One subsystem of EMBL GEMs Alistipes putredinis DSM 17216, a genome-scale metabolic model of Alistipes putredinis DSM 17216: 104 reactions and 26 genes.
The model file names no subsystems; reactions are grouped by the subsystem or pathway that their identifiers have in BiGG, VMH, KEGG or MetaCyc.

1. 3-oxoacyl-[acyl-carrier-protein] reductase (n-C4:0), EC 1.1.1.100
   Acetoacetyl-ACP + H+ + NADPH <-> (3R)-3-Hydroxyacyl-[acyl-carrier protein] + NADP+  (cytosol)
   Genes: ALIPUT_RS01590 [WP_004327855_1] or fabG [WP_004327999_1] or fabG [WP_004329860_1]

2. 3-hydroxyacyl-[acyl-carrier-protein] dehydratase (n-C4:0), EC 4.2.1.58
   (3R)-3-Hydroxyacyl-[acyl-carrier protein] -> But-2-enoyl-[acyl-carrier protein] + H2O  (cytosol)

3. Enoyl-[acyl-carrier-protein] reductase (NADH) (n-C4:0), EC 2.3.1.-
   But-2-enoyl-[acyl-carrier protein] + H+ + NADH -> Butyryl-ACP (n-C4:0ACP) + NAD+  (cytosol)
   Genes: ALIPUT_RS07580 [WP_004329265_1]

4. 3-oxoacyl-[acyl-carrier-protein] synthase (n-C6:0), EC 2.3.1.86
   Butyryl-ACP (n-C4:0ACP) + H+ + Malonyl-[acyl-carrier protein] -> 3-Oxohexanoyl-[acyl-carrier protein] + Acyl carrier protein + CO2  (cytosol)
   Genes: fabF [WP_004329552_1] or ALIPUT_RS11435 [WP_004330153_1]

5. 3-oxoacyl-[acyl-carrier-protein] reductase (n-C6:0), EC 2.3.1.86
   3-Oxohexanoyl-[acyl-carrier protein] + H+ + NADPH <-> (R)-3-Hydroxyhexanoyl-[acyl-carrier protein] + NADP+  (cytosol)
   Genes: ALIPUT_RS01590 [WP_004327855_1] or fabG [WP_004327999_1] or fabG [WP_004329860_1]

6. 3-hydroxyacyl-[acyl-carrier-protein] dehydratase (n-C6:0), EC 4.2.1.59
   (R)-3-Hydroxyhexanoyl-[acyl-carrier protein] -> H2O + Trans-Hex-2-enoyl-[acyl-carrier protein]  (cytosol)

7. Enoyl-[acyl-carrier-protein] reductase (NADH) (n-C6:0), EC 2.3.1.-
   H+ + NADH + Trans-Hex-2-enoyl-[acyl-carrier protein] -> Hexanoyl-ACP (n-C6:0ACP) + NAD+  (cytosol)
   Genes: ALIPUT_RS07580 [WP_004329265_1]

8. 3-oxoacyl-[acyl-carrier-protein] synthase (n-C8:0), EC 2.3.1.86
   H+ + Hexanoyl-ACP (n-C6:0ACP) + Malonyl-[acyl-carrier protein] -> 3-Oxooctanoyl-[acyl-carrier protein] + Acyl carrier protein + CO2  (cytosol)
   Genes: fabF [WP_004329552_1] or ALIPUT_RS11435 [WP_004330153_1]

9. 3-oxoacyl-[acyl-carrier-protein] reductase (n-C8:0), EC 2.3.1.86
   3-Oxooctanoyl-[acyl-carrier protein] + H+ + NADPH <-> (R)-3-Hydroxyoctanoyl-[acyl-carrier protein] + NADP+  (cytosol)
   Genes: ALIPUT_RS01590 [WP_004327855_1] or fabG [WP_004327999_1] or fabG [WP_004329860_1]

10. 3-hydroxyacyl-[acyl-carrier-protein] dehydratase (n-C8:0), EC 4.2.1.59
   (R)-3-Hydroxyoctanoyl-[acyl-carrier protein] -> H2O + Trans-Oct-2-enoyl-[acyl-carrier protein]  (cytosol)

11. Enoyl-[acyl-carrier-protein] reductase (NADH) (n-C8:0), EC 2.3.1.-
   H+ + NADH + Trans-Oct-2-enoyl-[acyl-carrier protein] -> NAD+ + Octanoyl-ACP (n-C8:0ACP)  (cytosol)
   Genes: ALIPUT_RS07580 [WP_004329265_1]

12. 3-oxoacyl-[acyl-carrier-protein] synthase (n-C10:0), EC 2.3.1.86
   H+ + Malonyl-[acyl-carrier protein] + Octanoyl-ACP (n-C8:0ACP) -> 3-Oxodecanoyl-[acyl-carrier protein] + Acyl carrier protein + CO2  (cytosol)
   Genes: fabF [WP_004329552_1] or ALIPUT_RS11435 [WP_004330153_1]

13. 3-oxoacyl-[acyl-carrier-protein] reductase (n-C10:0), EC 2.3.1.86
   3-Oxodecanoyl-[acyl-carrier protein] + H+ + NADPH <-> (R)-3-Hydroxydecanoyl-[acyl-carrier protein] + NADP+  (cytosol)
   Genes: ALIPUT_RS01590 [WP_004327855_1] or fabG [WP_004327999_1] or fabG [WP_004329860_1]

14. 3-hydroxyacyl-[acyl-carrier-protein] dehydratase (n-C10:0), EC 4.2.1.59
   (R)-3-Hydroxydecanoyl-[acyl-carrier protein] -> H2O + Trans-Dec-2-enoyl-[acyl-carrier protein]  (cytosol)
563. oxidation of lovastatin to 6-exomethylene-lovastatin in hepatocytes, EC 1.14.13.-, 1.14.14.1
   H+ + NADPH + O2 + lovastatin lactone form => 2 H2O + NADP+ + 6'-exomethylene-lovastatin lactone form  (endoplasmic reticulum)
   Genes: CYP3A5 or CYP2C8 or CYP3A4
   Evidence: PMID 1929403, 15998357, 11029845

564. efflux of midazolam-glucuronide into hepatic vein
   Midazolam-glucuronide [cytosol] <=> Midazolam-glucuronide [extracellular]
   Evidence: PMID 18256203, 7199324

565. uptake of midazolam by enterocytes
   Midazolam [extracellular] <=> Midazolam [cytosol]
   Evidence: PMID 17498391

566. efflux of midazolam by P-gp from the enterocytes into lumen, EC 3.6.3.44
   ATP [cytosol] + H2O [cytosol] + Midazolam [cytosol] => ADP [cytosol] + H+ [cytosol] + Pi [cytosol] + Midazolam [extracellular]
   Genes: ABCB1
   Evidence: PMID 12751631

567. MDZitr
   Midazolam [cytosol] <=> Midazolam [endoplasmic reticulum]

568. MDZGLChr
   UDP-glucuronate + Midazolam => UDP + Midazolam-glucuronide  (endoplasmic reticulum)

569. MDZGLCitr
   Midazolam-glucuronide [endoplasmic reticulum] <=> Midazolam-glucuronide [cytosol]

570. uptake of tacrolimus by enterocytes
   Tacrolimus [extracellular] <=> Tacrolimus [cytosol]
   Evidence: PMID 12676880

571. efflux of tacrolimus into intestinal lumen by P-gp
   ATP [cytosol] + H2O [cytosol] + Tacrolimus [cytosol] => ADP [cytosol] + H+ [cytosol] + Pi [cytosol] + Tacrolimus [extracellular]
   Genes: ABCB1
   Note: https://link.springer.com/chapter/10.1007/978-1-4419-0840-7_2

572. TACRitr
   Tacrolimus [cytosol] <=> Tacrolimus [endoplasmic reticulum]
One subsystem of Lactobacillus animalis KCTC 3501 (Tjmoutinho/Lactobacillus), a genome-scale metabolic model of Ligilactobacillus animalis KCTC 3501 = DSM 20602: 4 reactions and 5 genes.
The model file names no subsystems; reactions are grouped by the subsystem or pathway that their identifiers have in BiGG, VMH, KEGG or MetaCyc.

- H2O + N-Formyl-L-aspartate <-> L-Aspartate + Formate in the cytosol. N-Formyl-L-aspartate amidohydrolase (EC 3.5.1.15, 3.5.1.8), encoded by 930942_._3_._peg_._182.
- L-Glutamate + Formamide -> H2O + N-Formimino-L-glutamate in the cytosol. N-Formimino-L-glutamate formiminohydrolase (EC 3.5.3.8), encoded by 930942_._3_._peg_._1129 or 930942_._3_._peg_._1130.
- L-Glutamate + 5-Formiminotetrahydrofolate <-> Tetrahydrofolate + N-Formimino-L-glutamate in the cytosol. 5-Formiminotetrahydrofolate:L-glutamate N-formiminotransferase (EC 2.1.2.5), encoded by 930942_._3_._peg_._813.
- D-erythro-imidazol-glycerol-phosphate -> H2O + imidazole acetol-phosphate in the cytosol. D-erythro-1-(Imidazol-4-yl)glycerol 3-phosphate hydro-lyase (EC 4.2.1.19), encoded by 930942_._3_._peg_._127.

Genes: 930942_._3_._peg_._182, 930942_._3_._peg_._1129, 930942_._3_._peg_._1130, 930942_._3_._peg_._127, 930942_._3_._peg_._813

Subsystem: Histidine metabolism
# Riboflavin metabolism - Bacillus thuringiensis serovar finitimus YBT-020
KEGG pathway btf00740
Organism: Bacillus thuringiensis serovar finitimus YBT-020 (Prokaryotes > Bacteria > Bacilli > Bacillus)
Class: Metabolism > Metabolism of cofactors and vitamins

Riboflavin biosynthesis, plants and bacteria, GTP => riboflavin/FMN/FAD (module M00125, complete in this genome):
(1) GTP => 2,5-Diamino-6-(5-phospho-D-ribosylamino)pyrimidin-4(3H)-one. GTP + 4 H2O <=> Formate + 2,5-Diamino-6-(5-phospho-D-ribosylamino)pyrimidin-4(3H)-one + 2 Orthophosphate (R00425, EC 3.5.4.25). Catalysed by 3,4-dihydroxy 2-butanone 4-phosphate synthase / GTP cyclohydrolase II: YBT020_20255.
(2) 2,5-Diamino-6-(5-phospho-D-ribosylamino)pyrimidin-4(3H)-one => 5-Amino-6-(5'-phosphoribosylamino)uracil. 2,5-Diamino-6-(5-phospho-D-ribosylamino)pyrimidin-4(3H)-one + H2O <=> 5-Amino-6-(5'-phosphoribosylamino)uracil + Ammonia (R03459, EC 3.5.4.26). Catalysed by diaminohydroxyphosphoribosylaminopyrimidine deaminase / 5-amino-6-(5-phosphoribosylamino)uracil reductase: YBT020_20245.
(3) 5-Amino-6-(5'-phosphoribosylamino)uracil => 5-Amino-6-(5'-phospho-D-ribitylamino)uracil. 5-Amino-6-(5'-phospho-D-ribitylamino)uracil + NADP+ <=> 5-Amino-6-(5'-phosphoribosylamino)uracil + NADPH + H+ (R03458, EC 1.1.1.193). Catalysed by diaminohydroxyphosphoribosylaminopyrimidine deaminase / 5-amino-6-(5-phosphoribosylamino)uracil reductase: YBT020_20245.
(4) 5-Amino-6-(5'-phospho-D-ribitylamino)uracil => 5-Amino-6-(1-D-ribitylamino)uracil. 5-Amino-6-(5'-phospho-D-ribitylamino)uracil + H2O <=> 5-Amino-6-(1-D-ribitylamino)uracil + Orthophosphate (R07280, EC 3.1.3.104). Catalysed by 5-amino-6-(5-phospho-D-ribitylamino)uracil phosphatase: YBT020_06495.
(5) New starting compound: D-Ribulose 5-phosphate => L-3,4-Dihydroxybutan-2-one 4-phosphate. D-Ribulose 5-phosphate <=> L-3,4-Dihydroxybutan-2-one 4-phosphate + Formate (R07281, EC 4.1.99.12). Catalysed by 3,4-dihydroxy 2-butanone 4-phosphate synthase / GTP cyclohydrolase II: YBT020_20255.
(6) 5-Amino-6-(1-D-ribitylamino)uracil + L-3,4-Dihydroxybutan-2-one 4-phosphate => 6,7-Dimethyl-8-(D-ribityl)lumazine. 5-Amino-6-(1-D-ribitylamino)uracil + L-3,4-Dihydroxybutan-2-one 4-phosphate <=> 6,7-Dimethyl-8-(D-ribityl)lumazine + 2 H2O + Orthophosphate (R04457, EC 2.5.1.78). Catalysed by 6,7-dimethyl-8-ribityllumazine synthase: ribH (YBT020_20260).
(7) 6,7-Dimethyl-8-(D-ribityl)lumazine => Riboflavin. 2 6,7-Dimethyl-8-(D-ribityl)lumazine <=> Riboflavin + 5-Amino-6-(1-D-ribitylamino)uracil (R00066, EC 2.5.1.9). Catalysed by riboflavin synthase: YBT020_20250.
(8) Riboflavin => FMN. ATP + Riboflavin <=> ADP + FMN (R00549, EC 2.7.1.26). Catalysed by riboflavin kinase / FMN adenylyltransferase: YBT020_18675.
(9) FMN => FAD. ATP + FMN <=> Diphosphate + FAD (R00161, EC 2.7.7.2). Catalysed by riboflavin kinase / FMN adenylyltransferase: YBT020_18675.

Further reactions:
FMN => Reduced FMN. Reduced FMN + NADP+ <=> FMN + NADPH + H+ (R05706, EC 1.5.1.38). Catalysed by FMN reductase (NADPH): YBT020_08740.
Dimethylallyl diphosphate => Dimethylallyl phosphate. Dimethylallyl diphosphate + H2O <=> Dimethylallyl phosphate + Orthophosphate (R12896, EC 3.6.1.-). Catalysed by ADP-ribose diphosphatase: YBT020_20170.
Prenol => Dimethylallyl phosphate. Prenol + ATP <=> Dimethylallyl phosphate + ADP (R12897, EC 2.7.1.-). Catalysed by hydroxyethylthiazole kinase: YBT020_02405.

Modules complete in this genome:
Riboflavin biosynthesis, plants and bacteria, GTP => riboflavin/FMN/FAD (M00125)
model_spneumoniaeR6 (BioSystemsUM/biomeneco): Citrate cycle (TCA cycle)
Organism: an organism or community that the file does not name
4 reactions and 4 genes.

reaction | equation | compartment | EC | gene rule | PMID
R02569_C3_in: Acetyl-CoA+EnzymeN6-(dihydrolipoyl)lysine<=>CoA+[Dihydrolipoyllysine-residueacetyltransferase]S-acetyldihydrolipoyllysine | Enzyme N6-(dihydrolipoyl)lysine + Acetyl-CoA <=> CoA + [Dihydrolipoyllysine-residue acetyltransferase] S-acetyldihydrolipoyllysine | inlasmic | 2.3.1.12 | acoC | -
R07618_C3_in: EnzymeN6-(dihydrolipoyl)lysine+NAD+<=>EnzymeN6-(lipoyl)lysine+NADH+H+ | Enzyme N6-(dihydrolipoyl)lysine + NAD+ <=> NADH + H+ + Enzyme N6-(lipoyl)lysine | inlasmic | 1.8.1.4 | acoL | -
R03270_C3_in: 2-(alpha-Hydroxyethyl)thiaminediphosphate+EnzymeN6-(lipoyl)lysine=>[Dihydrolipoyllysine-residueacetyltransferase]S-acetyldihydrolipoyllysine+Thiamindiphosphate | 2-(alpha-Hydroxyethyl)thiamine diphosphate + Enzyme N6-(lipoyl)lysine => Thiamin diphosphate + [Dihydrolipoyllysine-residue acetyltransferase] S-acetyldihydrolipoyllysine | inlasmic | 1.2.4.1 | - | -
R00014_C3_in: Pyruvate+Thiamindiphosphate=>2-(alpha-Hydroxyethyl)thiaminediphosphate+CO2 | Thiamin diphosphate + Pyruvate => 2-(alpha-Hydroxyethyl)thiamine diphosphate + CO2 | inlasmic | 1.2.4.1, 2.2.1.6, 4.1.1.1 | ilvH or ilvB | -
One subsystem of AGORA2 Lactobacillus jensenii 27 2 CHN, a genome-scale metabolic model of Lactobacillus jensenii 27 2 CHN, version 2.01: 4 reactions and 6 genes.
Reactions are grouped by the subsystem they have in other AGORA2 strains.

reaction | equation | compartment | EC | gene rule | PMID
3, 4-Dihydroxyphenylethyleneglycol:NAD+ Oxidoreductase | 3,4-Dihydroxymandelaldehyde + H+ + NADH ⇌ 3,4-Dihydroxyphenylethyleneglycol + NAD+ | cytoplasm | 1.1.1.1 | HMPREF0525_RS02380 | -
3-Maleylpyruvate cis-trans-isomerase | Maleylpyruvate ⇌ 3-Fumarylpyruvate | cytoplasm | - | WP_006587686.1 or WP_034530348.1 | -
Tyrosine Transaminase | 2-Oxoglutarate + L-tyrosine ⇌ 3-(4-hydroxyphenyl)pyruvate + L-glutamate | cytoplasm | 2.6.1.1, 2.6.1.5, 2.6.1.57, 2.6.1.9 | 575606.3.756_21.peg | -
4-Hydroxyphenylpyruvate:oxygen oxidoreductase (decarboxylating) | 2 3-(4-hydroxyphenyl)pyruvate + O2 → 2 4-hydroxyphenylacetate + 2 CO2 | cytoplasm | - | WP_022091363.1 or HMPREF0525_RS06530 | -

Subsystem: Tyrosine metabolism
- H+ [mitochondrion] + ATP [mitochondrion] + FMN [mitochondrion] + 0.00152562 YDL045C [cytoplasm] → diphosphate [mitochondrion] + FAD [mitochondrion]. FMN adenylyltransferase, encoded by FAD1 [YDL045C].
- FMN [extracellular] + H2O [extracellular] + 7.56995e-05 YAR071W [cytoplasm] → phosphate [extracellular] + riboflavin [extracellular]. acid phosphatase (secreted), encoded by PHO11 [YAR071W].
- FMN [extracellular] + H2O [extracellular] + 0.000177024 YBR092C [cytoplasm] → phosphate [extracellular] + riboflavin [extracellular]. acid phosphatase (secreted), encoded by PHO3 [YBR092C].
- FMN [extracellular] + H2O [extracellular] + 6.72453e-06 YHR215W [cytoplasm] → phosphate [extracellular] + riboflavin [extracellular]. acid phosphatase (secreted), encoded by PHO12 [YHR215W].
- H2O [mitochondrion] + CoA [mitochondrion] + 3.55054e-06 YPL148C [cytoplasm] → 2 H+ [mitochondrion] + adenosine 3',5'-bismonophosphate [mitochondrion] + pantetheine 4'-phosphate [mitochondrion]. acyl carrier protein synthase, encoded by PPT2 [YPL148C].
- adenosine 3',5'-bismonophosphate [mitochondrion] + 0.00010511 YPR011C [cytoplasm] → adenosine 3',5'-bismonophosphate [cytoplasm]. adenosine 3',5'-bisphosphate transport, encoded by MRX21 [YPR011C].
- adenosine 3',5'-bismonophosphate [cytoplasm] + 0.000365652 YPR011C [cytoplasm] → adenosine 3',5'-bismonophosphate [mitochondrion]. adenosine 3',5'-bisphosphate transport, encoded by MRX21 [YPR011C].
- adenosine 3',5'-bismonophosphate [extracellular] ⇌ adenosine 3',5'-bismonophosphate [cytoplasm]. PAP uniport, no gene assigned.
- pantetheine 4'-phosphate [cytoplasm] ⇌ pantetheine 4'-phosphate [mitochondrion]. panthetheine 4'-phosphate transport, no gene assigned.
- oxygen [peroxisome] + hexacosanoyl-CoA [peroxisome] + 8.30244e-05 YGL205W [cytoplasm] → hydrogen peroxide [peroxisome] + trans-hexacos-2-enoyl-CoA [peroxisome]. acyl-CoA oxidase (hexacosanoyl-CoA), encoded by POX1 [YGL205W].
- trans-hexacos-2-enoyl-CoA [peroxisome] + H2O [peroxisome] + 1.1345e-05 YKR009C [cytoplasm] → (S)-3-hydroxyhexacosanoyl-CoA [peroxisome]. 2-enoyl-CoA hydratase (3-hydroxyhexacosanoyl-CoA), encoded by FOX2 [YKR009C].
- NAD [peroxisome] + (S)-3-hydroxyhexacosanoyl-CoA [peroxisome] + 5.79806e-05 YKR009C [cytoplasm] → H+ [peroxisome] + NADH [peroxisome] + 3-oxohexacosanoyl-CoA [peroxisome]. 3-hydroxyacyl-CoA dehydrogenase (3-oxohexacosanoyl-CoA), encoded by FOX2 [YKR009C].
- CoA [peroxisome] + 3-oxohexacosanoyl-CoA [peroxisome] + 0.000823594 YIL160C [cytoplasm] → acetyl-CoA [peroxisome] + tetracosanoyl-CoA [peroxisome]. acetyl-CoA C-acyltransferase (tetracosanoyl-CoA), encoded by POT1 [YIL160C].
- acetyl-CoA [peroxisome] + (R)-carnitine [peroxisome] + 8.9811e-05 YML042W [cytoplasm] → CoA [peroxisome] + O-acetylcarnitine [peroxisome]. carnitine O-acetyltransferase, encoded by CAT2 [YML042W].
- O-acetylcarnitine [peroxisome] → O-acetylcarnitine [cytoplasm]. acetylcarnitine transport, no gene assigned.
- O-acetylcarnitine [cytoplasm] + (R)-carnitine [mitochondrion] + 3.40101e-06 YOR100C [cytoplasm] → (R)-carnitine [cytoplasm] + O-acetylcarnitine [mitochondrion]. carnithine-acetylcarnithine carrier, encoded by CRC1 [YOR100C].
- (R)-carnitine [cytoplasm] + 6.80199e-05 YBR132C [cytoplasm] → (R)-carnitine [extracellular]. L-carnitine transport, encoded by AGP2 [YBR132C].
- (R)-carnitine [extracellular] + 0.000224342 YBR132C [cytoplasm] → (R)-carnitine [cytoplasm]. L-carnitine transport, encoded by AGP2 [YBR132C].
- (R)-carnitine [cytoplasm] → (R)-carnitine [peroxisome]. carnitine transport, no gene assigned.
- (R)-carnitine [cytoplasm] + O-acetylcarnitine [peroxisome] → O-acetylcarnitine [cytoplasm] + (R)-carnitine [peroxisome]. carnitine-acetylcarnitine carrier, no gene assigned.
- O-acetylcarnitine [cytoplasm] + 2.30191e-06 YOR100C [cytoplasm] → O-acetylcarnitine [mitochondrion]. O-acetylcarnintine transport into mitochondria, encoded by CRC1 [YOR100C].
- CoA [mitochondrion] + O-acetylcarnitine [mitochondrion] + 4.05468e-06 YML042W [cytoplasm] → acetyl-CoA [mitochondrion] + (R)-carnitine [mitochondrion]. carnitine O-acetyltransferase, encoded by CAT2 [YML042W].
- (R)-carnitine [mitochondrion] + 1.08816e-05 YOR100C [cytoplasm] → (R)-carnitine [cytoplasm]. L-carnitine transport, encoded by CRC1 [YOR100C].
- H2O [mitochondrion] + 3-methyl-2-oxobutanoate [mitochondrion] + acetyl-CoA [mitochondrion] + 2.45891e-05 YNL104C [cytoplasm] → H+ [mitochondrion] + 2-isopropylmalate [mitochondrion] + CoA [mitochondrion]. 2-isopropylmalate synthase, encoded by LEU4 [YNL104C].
■ ■ ■ ■
- _Task brief_
Copy out every line of the material above that mentions the word "peroxisome".

- _Exercise output_
- oxygen [peroxisome] + hexacosanoyl-CoA [peroxisome] + 8.30244e-05 YGL205W [cytoplasm] → hydrogen peroxide [peroxisome] + trans-hexacos-2-enoyl-CoA [peroxisome]. acyl-CoA oxidase (hexacosanoyl-CoA), encoded by POX1 [YGL205W].
- trans-hexacos-2-enoyl-CoA [peroxisome] + H2O [peroxisome] + 1.1345e-05 YKR009C [cytoplasm] → (S)-3-hydroxyhexacosanoyl-CoA [peroxisome]. 2-enoyl-CoA hydratase (3-hydroxyhexacosanoyl-CoA), encoded by FOX2 [YKR009C].
- NAD [peroxisome] + (S)-3-hydroxyhexacosanoyl-CoA [peroxisome] + 5.79806e-05 YKR009C [cytoplasm] → H+ [peroxisome] + NADH [peroxisome] + 3-oxohexacosanoyl-CoA [peroxisome]. 3-hydroxyacyl-CoA dehydrogenase (3-oxohexacosanoyl-CoA), encoded by FOX2 [YKR009C].
- CoA [peroxisome] + 3-oxohexacosanoyl-CoA [peroxisome] + 0.000823594 YIL160C [cytoplasm] → acetyl-CoA [peroxisome] + tetracosanoyl-CoA [peroxisome]. acetyl-CoA C-acyltransferase (tetracosanoyl-CoA), encoded by POT1 [YIL160C].
- acetyl-CoA [peroxisome] + (R)-carnitine [peroxisome] + 8.9811e-05 YML042W [cytoplasm] → CoA [peroxisome] + O-acetylcarnitine [peroxisome]. carnitine O-acetyltransferase, encoded by CAT2 [YML042W].
- O-acetylcarnitine [peroxisome] → O-acetylcarnitine [cytoplasm]. acetylcarnitine transport, no gene assigned.
- (R)-carnitine [cytoplasm] → (R)-carnitine [peroxisome]. carnitine transport, no gene assigned.
- (R)-carnitine [cytoplasm] + O-acetylcarnitine [peroxisome] → O-acetylcarnitine [cytoplasm] + (R)-carnitine [peroxisome]. carnitine-acetylcarnitine carrier, no gene assigned.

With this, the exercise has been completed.